Missing

I miss the days when my twins were small and took a nightly bath, put on fresh pajamas and watched “Rugrats” on television before going to bed at 8:00 p.m.  They were so cute and followed the plan without deviation.  I liked that control.
They are talking now–I can hear their man-voices in their room, discussing whatever it is that 15-year old boys find necessary to discuss at 12:30 a.m.  They haven’t showered in over twenty-four hours and they haven’t worn pajamas with zippers in many years.

I no longer have a complete inventory of every thought in their heads.  I can’t control every thing they see and everything they hear.  I do, however, make them sit on the bottom stair from time to time when they make me so angry I could spit nails.  They are taller than me, so I’m always a little bit surprised and relieved when they actually obey me.

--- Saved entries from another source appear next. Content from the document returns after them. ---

One subsystem of Lactobacillus plantarum strain FBR5 (Tjmoutinho/Lactobacillus), a genome-scale metabolic model of Lactiplantibacillus plantarum: 3 reactions and 4 genes.
The model file names no subsystems; reactions are grouped by the subsystem or pathway that their identifiers have in BiGG, VMH, KEGG or MetaCyc.

- H2O + H+ + 2-Phenylacetamide <-> NH3 + PACT in the cytosol. 2-phenylacetamide amidohydrolase (EC 3.5.1.4), encoded by 1590_._196_._peg_._317.
- NAD + CoA + Acetaldehyde <-> NADH + Acetyl-CoA + H+ in the cytosol. acetaldehyde:NAD+ oxidoreductase (CoA-acetylating) (EC 1.2.1.10), encoded by 1590_._196_._peg_._2436 or 1590_._196_._peg_._2889.
- 2-Oxoglutarate + L-Phenylalanine <-> L-Glutamate + Phenylpyruvate in the cytosol. L-Phenylalanine:2-oxoglutarate aminotransferase (EC 2.6.1.1, 2.6.1.5, 2.6.1.57), encoded by 1590_._196_._peg_._595.

Subsystem: Phenylalanine metabolism
One subsystem of 1121947.8 (emmamglass/ProbioticsAndWomensHealth), a genome-scale metabolic model of Helcococcus sueciensis DSM 17243: 10 reactions and 12 genes.
The model file names no subsystems; reactions are grouped by the subsystem or pathway that their identifiers have in BiGG, VMH, KEGG or MetaCyc.

- Putrescine + Acetyl-CoA → N-Acetylputrescine + CoA + H+ in the cytosol. Acetyl-Coa:Putrescine N-Acetyltransferase (EC 2.3.1.57), encoded by opf:CBP31_03365 or cbi:CLJ_B2137 or apr:Apre_0536 or pln:Plano_2331.
- Creatinine + H2O + H+ ⇌ N-Methylhydantoin + NH3 in the cytosol. Creatinine iminohydrolase (EC 3.5.4.1, 3.5.4.21), encoded by nma:NMA1129.
- Ornithine + Carbamoylphosphate → Citrulline + Phosphate + H+ in the cytosol. Carbamoyl-phosphate:L-ornithine carbamoyltransferase (EC 2.1.3.3), encoded by apr:Apre_0031 or stq:Spith_0607.
- 4-Guanidinobutanamide + H2O → 4-Guanidinobutanoate + NH3 in the cytosol. 4-Guanidinobutanamide amidohydrolase (EC 3.5.1.4), encoded by lagg:B0E33_10030 or vei:Veis_0353.
- L-Arginine + H2O → NH3 + Citrulline in the cytosol. ARGININE-DEIMINASE-RXN (EC 3.5.3.6), encoded by ped:ING2D1G_0947.
- Allophanate + H2O + 3 H+ → 2 CO2 + 2 NH3 in the cytosol. Urea-1-carboxylate amidohydrolase (EC 3.5.1.54), encoded by ndp:E2C04_14660.
- L-Proline + NADP ⇌ 1-Pyrroline-5-carboxylate + NADPH + 2 H+ in the cytosol. 1-pyrroline-5-carboxylate reductase (EC 1.5.1.2), encoded by fpla:A4U99_07255.
- NAD + L-Proline ⇌ NADH + 2 H+ + 1-Pyrroline-5-carboxylate in the cytosol. 1-pyrroline-5-carboxylate reductase (EC 1.5.1.2), encoded by fpla:A4U99_07255.
- trans-4-Hydroxy-L-proline + NAD ⇌ 3-Hydroxy-L-1-pyrroline-5-carboxylate + NADH + 2 H+ in the cytosol. HPROa (EC 1.5.1.2), encoded by fpla:A4U99_07255.
- NADP + trans-4-Hydroxy-L-proline ⇌ NADPH + 2 H+ + 3-Hydroxy-L-1-pyrroline-5-carboxylate in the cytosol. L-hydroxyproline dehydrogenase (NADP) (EC 1.5.1.2), encoded by fpla:A4U99_07255.

Subsystem: Arginine and proline metabolism
Selenocompound metabolism - Bartonella sp. WD16.2
KEGG pathway barw00450
Organism: Bartonella sp. WD16.2 (Prokaryotes > Bacteria > Alphaproteobacteria > Bartonella)
Class: Metabolism > Metabolism of other amino acids

Reactions:
* L-Selenocysteine => L-Alanine + Hydrogen selenide. L-Selenocysteine + Reduced acceptor <=> Hydrogen selenide + L-Alanine + Acceptor (R03599, EC 4.4.1.16). Catalysed by cysteine desulfurase / selenocysteine lyase: BWD162_007130.
* L-Selenomethionine => Selenomethionyl-tRNA(Met). ATP + L-Selenomethionine + tRNA(Met) <=> AMP + Diphosphate + Selenomethionyl-tRNA(Met) (R04773, EC 6.1.1.10). Catalysed by methionyl-tRNA synthetase: BWD162_006130.
* Selenite => Hydrogen selenide. Hydrogen selenide + 3 NADP+ + 3 H2O <=> Selenite + 3 NADPH + 5 H+ (R03596, EC 1.8.1.9). Catalysed by thioredoxin reductase (NADPH): BWD162_009520.
* Methylselenic acid => Methaneselenol. 2 NADPH + 2 H+ + Methylselenic acid <=> 2 NADP+ + 2 H2O + Methaneselenol (R09372, EC 1.8.1.9). Catalysed by thioredoxin reductase (NADPH): BWD162_009520.
# Starch and sucrose metabolism - Caulobacter sp. NIBR1757
KEGG pathway caub00500
Organism: Caulobacter sp. NIBR1757 (Prokaryotes > Bacteria > Alphaproteobacteria > Caulobacter)
Only part of this genome's gene assignments is listed here.
Class: Metabolism > Carbohydrate metabolism

Reactions:
D-Glucose 1-phosphate => UDP-glucose. UTP + D-Glucose 1-phosphate <=> Diphosphate + UDP-glucose (R00289, EC 2.7.7.9). Catalysed by UTP--glucose-1-phosphate uridylyltransferase: gtaB (AMEJIAPC_03080).
D-Glucose 1-phosphate <=> D-Glucose 6-phosphate (R08639, EC 5.4.2.2). Catalysed by phosphomannomutase / phosphoglucomutase: algC (AMEJIAPC_03071).
D-Glucose => D-Glucose 6-phosphate. ATP + D-Glucose <=> ADP + D-Glucose 6-phosphate (R00299, EC 2.7.1.2). Catalysed by glucokinase: glk (AMEJIAPC_01523).
D-Glucose 6-phosphate <=> D-Fructose 6-phosphate (R00771, EC 5.3.1.9). Catalysed by glucose-6-phosphate isomerase: pgi (AMEJIAPC_00717).
alpha,alpha'-Trehalose 6-phosphate => alpha,alpha-Trehalose. alpha,alpha'-Trehalose 6-phosphate + H2O <=> alpha,alpha-Trehalose + Orthophosphate (R02778, EC 3.1.3.12). Catalysed by trehalose 6-phosphate phosphatase: otsB (AMEJIAPC_02456).
Maltose => D-Glucose. Maltose + H2O <=> 2 D-Glucose (R00028, EC 3.2.1.20). Catalysed by alpha-glucosidase: malL (AMEJIAPC_00700).
Sucrose => D-Glucose + D-Fructose. Sucrose + H2O <=> D-Fructose + D-Glucose (R00801, EC 3.2.1.20). Catalysed by alpha-glucosidase: malL.
D-Fructose => D-Fructose 6-phosphate. ATP + D-Fructose <=> ADP + D-Fructose 6-phosphate (R00760, EC 2.7.1.4). Catalysed by fructokinase: gmuE (AMEJIAPC_02996).
One subsystem of SRR9219865.asm1 (Gibbons-Lab/2021_microbiome_course_data), a genome-scale metabolic model of an organism or community that the file does not name: 3 reactions and 7 genes.
The model file names no subsystems; reactions are grouped by the subsystem or pathway that their identifiers have in BiGG, VMH, KEGG or MetaCyc.

1. Acid phosphatase (FMN), EC 3.1.3.102, 3.1.3.2
   FMN C17H19N4O9P + H2O -> Phosphate + Riboflavin C17H20N4O6  (cytosol)
   Genes: k141_1402_15 or k141_1421_33 or k141_244_91 or k141_392_46

2. GTP cyclohydrolase II
   GTP + 3 H2O -> 2 5 Diamino 6 hydroxy 4 5 phosphoribosylamino pyrimidine + Formate + 2 H+ + Diphosphate  (cytosol)
   Genes: k141_1543_24 or k141_253_32

3. Diaminohydroxyphosphoribosylaminopyrimidine deaminase
   2 5 Diamino 6 hydroxy 4 5 phosphoribosylamino pyrimidine + H2O + H+ -> 5-Amino-6-(5'-phosphoribosylamino)uracil + Ammonium  (cytosol)
   Genes: k141_29_33

Subsystem: Riboflavin metabolism
One subsystem of PlantCoreMetabolism v1.3.0 (NAMlab/PlantEd), a genome-scale metabolic model of an organism or community that the file does not name: 21 reactions.

- PHOSPHO-ENOL-PYRUVATE + H2O + ERYTHROSE-4P => 3-DEOXY-D-ARABINO-HEPTULOSONATE-7-P + Pi in the plastid. DAHPSYN-RXN:2-dehydro-3-deoxyphosphoheptonate aldolase (EC 2.5.1.54), no gene assigned.
- 3-DEOXY-D-ARABINO-HEPTULOSONATE-7-P => DEHYDROQUINATE + Pi in the plastid. 3-DEHYDROQUINATE-SYNTHASE-RXN:NIL (EC 4.2.3.4), no gene assigned.
- DEHYDROQUINATE => 3-DEHYDRO-SHIKIMATE + H+ + H2O in the plastid. 3-DEHYDROQUINATE-DEHYDRATASE-RXN:NIL (EC 4.2.1.10), no gene assigned.
- 2 H+ + NADPH + 3-DEHYDRO-SHIKIMATE => NADP + SHIKIMATE in the plastid. SHIKIMATE-5-DEHYDROGENASE-RXN:Shikimate 5-dehydrogenase (EC 1.1.1.25), no gene assigned.
- SHIKIMATE + ATP => SHIKIMATE-5P + 0.9 H+ + ADP in the plastid. SHIKIMATE-KINASE-RXN:shikimate-kinase (EC 2.7.1.71), no gene assigned.
- PHOSPHO-ENOL-PYRUVATE + SHIKIMATE-5P => Pi + 3-ENOLPYRUVYL-SHIKIMATE-5P in the plastid. 2.5.1.19-RXN:NIL, no gene assigned.
- 3-ENOLPYRUVYL-SHIKIMATE-5P => Pi + CHORISMATE in the plastid. CHORISMATE-SYNTHASE-RXN:Chorismate synthase (EC 4.2.3.5), no gene assigned.
- PHOSPHO-ENOL-PYRUVATE + H2O + ERYTHROSE-4P => 3-DEOXY-D-ARABINO-HEPTULOSONATE-7-P + Pi in the plastid. DAHPSYN-RXN:2-dehydro-3-deoxyphosphoheptonate aldolase (EC 2.5.1.54), no gene assigned.
- 3-DEOXY-D-ARABINO-HEPTULOSONATE-7-P => DEHYDROQUINATE + Pi in the plastid. 3-DEHYDROQUINATE-SYNTHASE-RXN:NIL (EC 4.2.3.4), no gene assigned.
- DEHYDROQUINATE => 3-DEHYDRO-SHIKIMATE + H+ + H2O in the plastid. 3-DEHYDROQUINATE-DEHYDRATASE-RXN:NIL (EC 4.2.1.10), no gene assigned.
- 2 H+ + NADPH + 3-DEHYDRO-SHIKIMATE => NADP + SHIKIMATE in the plastid. SHIKIMATE-5-DEHYDROGENASE-RXN:Shikimate 5-dehydrogenase (EC 1.1.1.25), no gene assigned.
- SHIKIMATE + ATP => SHIKIMATE-5P + 0.9 H+ + ADP in the plastid. SHIKIMATE-KINASE-RXN:shikimate-kinase (EC 2.7.1.71), no gene assigned.
- PHOSPHO-ENOL-PYRUVATE + SHIKIMATE-5P => 3-ENOLPYRUVYL-SHIKIMATE-5P + Pi in the plastid. 2.5.1.19-RXN:NIL, no gene assigned.
- 3-ENOLPYRUVYL-SHIKIMATE-5P => Pi + CHORISMATE in the plastid. CHORISMATE-SYNTHASE-RXN:Chorismate synthase (EC 4.2.3.5), no gene assigned.
- PHOSPHO-ENOL-PYRUVATE + H2O + ERYTHROSE-4P => 3-DEOXY-D-ARABINO-HEPTULOSONATE-7-P + Pi in the plastid. DAHPSYN-RXN:2-dehydro-3-deoxyphosphoheptonate aldolase (EC 2.5.1.54), no gene assigned.
- 3-DEOXY-D-ARABINO-HEPTULOSONATE-7-P => DEHYDROQUINATE + Pi in the plastid. 3-DEHYDROQUINATE-SYNTHASE-RXN:NIL (EC 4.2.3.4), no gene assigned.
- DEHYDROQUINATE => 3-DEHYDRO-SHIKIMATE + H+ + H2O in the plastid. 3-DEHYDROQUINATE-DEHYDRATASE-RXN:NIL (EC 4.2.1.10), no gene assigned.
- 2 H+ + NADPH + 3-DEHYDRO-SHIKIMATE => NADP + SHIKIMATE in the plastid. SHIKIMATE-5-DEHYDROGENASE-RXN:Shikimate 5-dehydrogenase (EC 1.1.1.25), no gene assigned.
- SHIKIMATE + ATP => SHIKIMATE-5P + 0.9 H+ + ADP in the plastid. SHIKIMATE-KINASE-RXN:shikimate-kinase (EC 2.7.1.71), no gene assigned.
- PHOSPHO-ENOL-PYRUVATE + SHIKIMATE-5P => 3-ENOLPYRUVYL-SHIKIMATE-5P + Pi in the plastid. 2.5.1.19-RXN:NIL, no gene assigned.
- 3-ENOLPYRUVYL-SHIKIMATE-5P => Pi + CHORISMATE in the plastid. CHORISMATE-SYNTHASE-RXN:Chorismate synthase (EC 4.2.3.5), no gene assigned.

Subsystem: chorismatebiosynthesis
AGORA 1.03 Staphylococcus capitis CR0101: ROS detoxification
Organism: Staphylococcus capitis CR0101
3 reactions and 7 genes.

- 2 H+ + 2 superoxide => Hydrogen peroxide + O2 in the cytosol. Superoxide Dismutase (EC 1.15.1.1), encoded by g.209242.CDS.228 or g.209242.CDS.228.
- Hydrogen peroxide + Reduced thioredoxin => 2 H2O + Oxidized thioredoxin in the cytosol. hydrogen peroxide reductase (thioredoxin) (EC 1.11.1.15, 1.11.1.16), encoded by g.209242.CDS.1488 or g.209242.CDS.355 or g.209242.CDS.1908 or g.209242.CDS.806 or g.209242.CDS.1603.
- 2 Hydrogen peroxide => 2 H2O + O2 in the cytosol. Hydrogen-Peroxide:Hydrogen-Peroxide Oxidoreductase Ec:1.11.1.6, encoded by g.209242.CDS.767 or g.209242.CDS.767.
CP045359 (sDiegoMart/coralme): Histidine metabolism
Organism: an organism or community that the file does not name
13 reactions and 17 genes.
The model file names no subsystems; reactions are grouped by the subsystem or pathway that their identifiers have in BiGG, VMH, KEGG or MetaCyc.

1. ATP phosphoribosyltransferase, EC 2.4.2.17
   ATP + 5-Phospho-alpha-D-ribose 1-diphosphate => Diphosphate + 1-(5-Phosphoribosyl)-ATP  (cytosol)
   Genes: G_PA14_57800 [FIU98_04530] and G_PA14_65250 [FIU98_03165]

2. Phosphoribosyl-ATP pyrophosphatase, EC 3.6.1.31
   H2O + 1-(5-Phosphoribosyl)-ATP => H+ + Diphosphate + 1-(5-Phosphoribosyl)-AMP  (cytosol)
   Genes: G_PA14_66950 [FIU98_02575]

3. Phosphoribosyl-AMP cyclohydrolase, EC 3.5.4.19
   H2O + 1-(5-Phosphoribosyl)-AMP => 1-(5-Phosphoribosyl)-5-[(5-phosphoribosylamino)methylideneamino]imidazole-4-carboxamide  (cytosol)
   Genes: G_PA14_66940 [FIU98_02580]

4. 1-(5-phosphoribosyl)-5-[(5-phosphoribosylamino)methylideneamino)imidazole-4-carboxamide isomerase, EC 5.3.1.16
   1-(5-Phosphoribosyl)-5-[(5-phosphoribosylamino)methylideneamino]imidazole-4-carboxamide <=> 5-[(5-phospho-1-deoxyribulos-1-ylamino)methylideneamino]-1-(5-phosphoribosyl)imidazole-4-carboxamide  (cytosol)
   Genes: G_PA14_67890 [FIU98_22625]

5. Imidazole-glycerol-3-phosphate synthase, EC 2.4.2.-, 4.1.3.-
   L-Glutamine + 5-[(5-phospho-1-deoxyribulos-1-ylamino)methylideneamino]-1-(5-phosphoribosyl)imidazole-4-carboxamide => L-Glutamate + H+ + 5-Amino-1-(5-Phospho-D-ribosyl)imidazole-4-carboxamide + D-erythro-1-(Imidazol-4-yl)glycerol 3-phosphate  (cytosol)
   Genes: G_PA14_67880 [FIU98_22620] and G_PA14_67920 [FIU98_22635]

6. Imidazoleglycerol-phosphate dehydratase, EC 4.2.1.19
   D-erythro-1-(Imidazol-4-yl)glycerol 3-phosphate => H2O + 3-(Imidazol-4-yl)-2-oxopropyl phosphate  (cytosol)
   Genes: G_PA14_67930 [FIU98_22640]

7. Histidinol-phosphate transaminase, EC 2.6.1.9
   L-Glutamate + 3-(Imidazol-4-yl)-2-oxopropyl phosphate => 2-Oxoglutarate + L-Histidinol phosphate  (cytosol)
   Genes: G_PA14_23290 [FIU98_09565] or G_PA14_57770 [FIU98_04540]

8. Histidinol-phosphatase, EC 3.1.3.15, 3.1.3.82, 3.1.3.83
   H2O + L-Histidinol phosphate => Phosphate + L-Histidinol  (cytosol)
   Genes: G_PA14_00070 [FIU98_00065] or G_PA14_04380 [FIU98_22455]

9. Histidinol dehydrogenase, EC 1.1.1.23
   H2O + 2 NAD+ + L-Histidinol => 3 H+ + 2 NADH + L-Histidine  (cytosol)
   Genes: G_PA14_57780 [FIU98_04535]

10. Histidase r, EC 4.3.1.3, 1.8.4.-
   L-Histidine => Ammonium + Urocanate  (cytosol)
   Genes: G_PA14_67320 [FIU98_21690]

11. Urocanase, EC 4.2.1.49
   H2O + Urocanate => 4-Imidazolone-5-propanoate  (cytosol)
   Genes: G_PA14_67350 [FIU98_21695]

12. Imidazolonepropionase, EC 3.5.2.-, 3.5.2.7
   H2O + 4-Imidazolone-5-propanoate => H+ + N-Formimidoyl-L-glutamate  (cytosol)
   Genes: G_PA14_67250 [FIU98_21710]

13. Formimidoylglutamase, EC 3.5.3.8
   H2O + H+ + N-Formimidoyl-L-glutamate => L-Glutamate + Formamide  (cytosol)
   Genes: G_PA14_23170 [FIU98_09505]

Genes: G_PA14_57800, G_PA14_65250, G_PA14_23170, G_PA14_67320, G_PA14_57780, G_PA14_00070, G_PA14_04380, G_PA14_23290, G_PA14_57770, G_PA14_67880, G_PA14_67920, G_PA14_67930, G_PA14_67250, G_PA14_66940, G_PA14_66950, G_PA14_67890, G_PA14_67350
* Estrone <=> Estradiol-17beta. Estradiol-17beta + NADP+ <=> Estrone + NADPH + H+ (R02353, EC 1.1.1.51, 1.1.1.62). Catalysed by 17beta-estradiol 17-dehydrogenase: HSD17B1; aldo-keto reductase family 1 member C3: AKR1C3; 17beta-estradiol 17-dehydrogenase / very-long-chain 3-oxoacyl-CoA reductase: HSD17B12; 17beta-estradiol 17-dehydrogenase / 3alpha(17beta)-hydroxysteroid dehydrogenase (NAD+): HSD17B2; 17beta-estradiol 17-dehydrogenase / all-trans-retinol dehydrogenase (NAD+) / 3alpha(17beta)-hydroxysteroid dehydrogenase (NAD+): HSD17B6; 17beta-estradiol 17-dehydrogenase / 3alpha(17beta)-hydroxysteroid dehydrogenase (NAD+) / 3-oxoacyl-[acyl-carrier protein] reductase alpha subunit: HSD17B8, 111556166; 17beta-estradiol 17-dehydrogenase / 3beta-hydroxysteroid 3-dehydrogenase: HSD17B7.
* Estrone <=> 16alpha-Hydroxyestrone. Estrone + H+ + Oxygen + NADPH <=> 16alpha-Hydroxyestrone + NADP+ + H2O (R02356, EC 1.14.14.1). Catalysed by cytochrome P450 family 3 subfamily A: CYP3A132, CYP3A131.
* Thymidine <=> dTMP. ATP + Thymidine <=> ADP + dTMP (R01567, EC 2.7.1.21). Catalysed by thymidine kinase: TK2 (101085008), TK1 (101101270).
* dTMP <=> dTDP. dTDP + H2O <=> dTMP + Orthophosphate (R02092, EC 3.6.1.5). Catalysed by apyrase: ENTPD8, ENTPD1, ENTPD3.
* dTDP <=> dTTP. dTTP + H2O <=> dTDP + Orthophosphate (R02095, EC 3.6.1.5). Catalysed by apyrase: ENTPD8, ENTPD1, ENTPD3.
* dTTP <=> dTMP. dTTP + H2O <=> dTMP + Diphosphate (R11323, EC 3.6.1.9, 3.6.1.-). Catalysed by ectonucleotide pyrophosphatase/phosphodiesterase family member 1/3: ENPP3, ENPP1; putative bifunctional nucleoside triphosphate pyrophosphatase / methyltransferase: ASMTL.
* Thymidine <=> dTMP. dTMP + H2O <=> Thymidine + Orthophosphate (R01569, EC 3.1.3.5, 3.1.3.89). Catalysed by 5'-nucleotidase: NT5C1B, NT5DC4, NT5C2, NT5M, 101093014, NT5C, NT5C1A; 5'-deoxynucleotidase: HDDC2; 5'-nucleotidase: NT5E.
* iGb3-Cer + UDP-N-acetyl-D-galactosamine <=> iGb4-Cer. UDP-N-acetyl-D-galactosamine + iGb3-Cer <=> UDP + iGb4-Cer (R11321, EC 2.4.1.79). Catalysed by galactosylgalactosylglucosylceramide beta-D-acetylgalactosaminyltransferase: B3GALNT1.
* iGb4-Cer + UDP-N-acetyl-D-galactosamine <=> (Gal)2 (GalNAc)2 (Glc)1 (Cer)1. UDP-N-acetyl-D-galactosamine + iGb4-Cer <=> UDP + G02977 (R11322, EC 2.4.1.88). Catalysed by globoside alpha-N-acetylgalactosaminyltransferase: GBGT1 (101090810).
* Thomsen-Friedenreich antigen <=> Sialyl T antigen. CMP-N-acetylneuraminate + Thomsen-Friedenreich antigen <=> CMP + Sialyl T antigen (R05913, EC 2.4.3.4). Catalysed by beta-galactoside alpha-2,3-sialyltransferase (sialyltransferase 4A): ST3GAL1 (101089330); beta-galactoside alpha-2,3-sialyltransferase (sialyltransferase 4B): ST3GAL2 (101087029).
* Sialyl T antigen <=> (Gal)1 (GalNAc)1 (Neu5Ac)2 (Ser/Thr)1. CMP-N-acetylneuraminate + Sialyl T antigen <=> CMP + G00027 (R05914, EC 2.4.3.3, 2.4.3.7). Catalysed by N-acetylgalactosaminide alpha-2,6-sialyltransferase (sialyltransferase 7C): ST6GALNAC3 (101091035); N-acetylgalactosaminide alpha-2,6-sialyltransferase (sialyltransferase 7D): ST6GALNAC4 (101094459); alpha-N-acetylgalactosaminide alpha-2,6-sialyltransferase (sialyltransferase 7A): ST6GALNAC1 (101085418); alpha-N-acetylgalactosaminide alpha-2,6-sialyltransferase (sialyltransferase 7B): ST6GALNAC2 (101098908).
* (GalNAc)1 (GlcNAc)1 (Ser/Thr)1 <=> (Gal)1 (GalNAc)1 (GlcNAc)1 (Ser/Thr)1. UDP-D-galactose + G00031 <=> UDP + G00032 (R07628, EC 2.4.1.-). Catalysed by beta-1,4-galactosyltransferase 5: B4GALT5.
* Biotin <=> Biotinyl-5'-AMP. ATP + Biotin <=> Diphosphate + Biotinyl-5'-AMP (R01074, EC 6.3.4.10, 6.3.4.11, 6.3.4.15, 6.3.4.9). Catalysed by biotin---protein ligase: HLCS (101100992).
* Biotinyl-5'-AMP <=> Holo-[carboxylase]. Biotinyl-5'-AMP + Apo-[carboxylase] <=> AMP + Holo-[carboxylase] (R05145, EC 6.3.4.10, 6.3.4.11, 6.3.4.15, 6.3.4.9). Catalysed by biotin---protein ligase: HLCS.
* HCO3- <=> CO2. HCO3- + H+ <=> CO2 + H2O (R10092, EC 4.2.1.1). Catalysed by carbonic anhydrase: CA15 (101082268), CA14 (101082932), CA8 (101083483), CA7 (101086771), CA12 (101090522), CA9 (101092802), CA13 (101094155), CA1 (101094399), CA3 (101094650), CA5B (101096288), CA5A (101096434), CA6 (101097328); carbonic anhydrase 2: CA2 (101094903); carbonic anhydrase 4: CA4 (101088531).
* Starch <=> alpha-D-Glucose. Starch + H2O <=> D-Glucose + Starch (R01790, EC 3.2.1.3). Catalysed by maltase-glucoamylase: MGAM, 101094837.
* Starch <=> Dextrin. Starch <=> Dextrin + Maltose (R02112, EC 3.2.1.1). Catalysed by alpha-amylase: AMY2B (101093124).
* Maltodextrin <=> Maltose. Maltodextrin + H2O <=> Maltose (R11262, EC 3.2.1.1). Catalysed by alpha-amylase: AMY2B.
* Maltose <=> D-Glucose. Maltose + H2O <=> 2 D-Glucose (R00028, EC 3.2.1.20). Catalysed by maltase-glucoamylase: MGAM, 101094837; lysosomal alpha-glucosidase: GAA; neutral alpha-glucosidase C: GANC.
* S-Adenosyl-L-homocysteine <=> S-Adenosyl-L-methionine. S-Adenosyl-L-methionine + Glycine <=> S-Adenosyl-L-homocysteine + Sarcosine (R00367, EC 2.1.1.20). Catalysed by glycine N-methyltransferase: GNMT (101083006).
* 6-Pyruvoyltetrahydropterin <=> 6-Lactoyl-5,6,7,8-tetrahydropterin. 6-Lactoyl-5,6,7,8-tetrahydropterin + NADP+ <=> 6-Pyruvoyltetrahydropterin + NADPH + H+ (R04285, EC 1.1.1.184, 1.1.1.21). Catalysed by aldehyde reductase: AKR1B1; carbonyl reductase 1: 101083875, 101084134, 101084388, 102901316, 105260891.
* 6-Lactoyl-5,6,7,8-tetrahydropterin <=> Tetrahydrobiopterin. Tetrahydrobiopterin + NADP+ <=> 6-Lactoyl-5,6,7,8-tetrahydropterin + NADPH + H+ (R01813, EC 1.1.1.153). Catalysed by sepiapterin reductase: SPR.
* Tetrahydrobiopterin <=> Dihydrobiopterin. Dihydrobiopterin + NADH + H+ <=> Tetrahydrobiopterin + NAD+ (R01793, EC 1.5.1.34). Catalysed by dihydropteridine reductase: QDPR (101087576).
* 7,8-Dihydrobiopterin <=> Sepiapterin. 7,8-Dihydrobiopterin + NADP+ <=> Sepiapterin + NADPH + H+ (R02975, EC 1.1.1.153, 1.1.1.184). Catalysed by sepiapterin reductase: SPR; carbonyl reductase 1: 101083875, 101084134, 101084388, 102901316, 105260891.
* Tetrahydrobiopterin <=> Dihydrobiopterin. Dihydrobiopterin + NADPH + H+ <=> Tetrahydrobiopterin + NADP+ (R01794, EC 1.5.1.34). Catalysed by dihydropteridine reductase: QDPR.
* Tetrahydrobiopterin <=> 4a-Hydroxytetrahydrobiopterin. L-Phenylalanine + Tetrahydrobiopterin + Oxygen <=> L-Tyrosine + 4a-Hydroxytetrahydrobiopterin (R07211, EC 1.14.16.1). Catalysed by phenylalanine-4-hydroxylase: PAH.
* 4a-Hydroxytetrahydrobiopterin <=> Dihydrobiopterin. 4a-Hydroxytetrahydrobiopterin <=> Dihydrobiopterin + H2O (R04734, EC 4.2.1.96). Catalysed by 4a-hydroxytetrahydrobiopterin dehydratase: PCBD2 (101086943), PCBD1 (101100920), 109492504.
* Tetrahydrobiopterin <=> 4a-Hydroxytetrahydrobiopterin. L-Tyrosine + Tetrahydrobiopterin + Oxygen <=> 3,4-Dihydroxy-L-phenylalanine + 4a-Hydroxytetrahydrobiopterin (R07212, EC 1.14.16.2). Catalysed by tyrosine 3-monooxygenase: TH.
* Tetrahydrobiopterin <=> 4a-Hydroxytetrahydrobiopterin. L-Tryptophan + Tetrahydrobiopterin + Oxygen <=> 5-Hydroxy-L-tryptophan + 4a-Hydroxytetrahydrobiopterin (R07213, EC 1.14.16.4). Catalysed by tryptophan 5-monooxygenase: TPH2, TPH1.
* Tetrahydrobiopterin <=> 6-(1'-Hydroxy-2'-oxopropyl)-tetrahydropterin. Tetrahydrobiopterin + NADP+ <=> 6-(1'-Hydroxy-2'-oxopropyl)-tetrahydropterin + NADPH + H+ (R11764, EC 1.1.1.21). Catalysed by aldehyde reductase: AKR1B1.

I miss their soft skin.  Their legs are hairy and their chins are sprouting whiskers.  I can’t imagine trusting them with razors, but that day is fast approaching.
I don’t have to remind them to wear deodorant on most days.

They can lift heavier loads than I can.  I remember toting them both in my arms as I walked down the stairs, so this seems incongruous that they are stronger than me now.

I remember the time they ate ketchup for lunch.  Just ketchup in a bowl.  Now, they eat vast quantities of everything, including ketchup but only on other food.  A gallon of milk disappears in a day.
They once seemed to be mine, but I know they never really were.  They are separate and distinct people and I just hope that I’m preparing them to be successful human beings.  I can’t imagine setting them loose in the world in three years when they are 18, legally adults.  I have friends whose children have gone off to college and I just can’t imagine it.

I still hear their rumbling voices in the next room having a private conversation and just like I thought they would be in footie-pajamas forever, I think their voices will fill that room forever, but of course, one day I’ll look back on this with shock at how quickly it all ended.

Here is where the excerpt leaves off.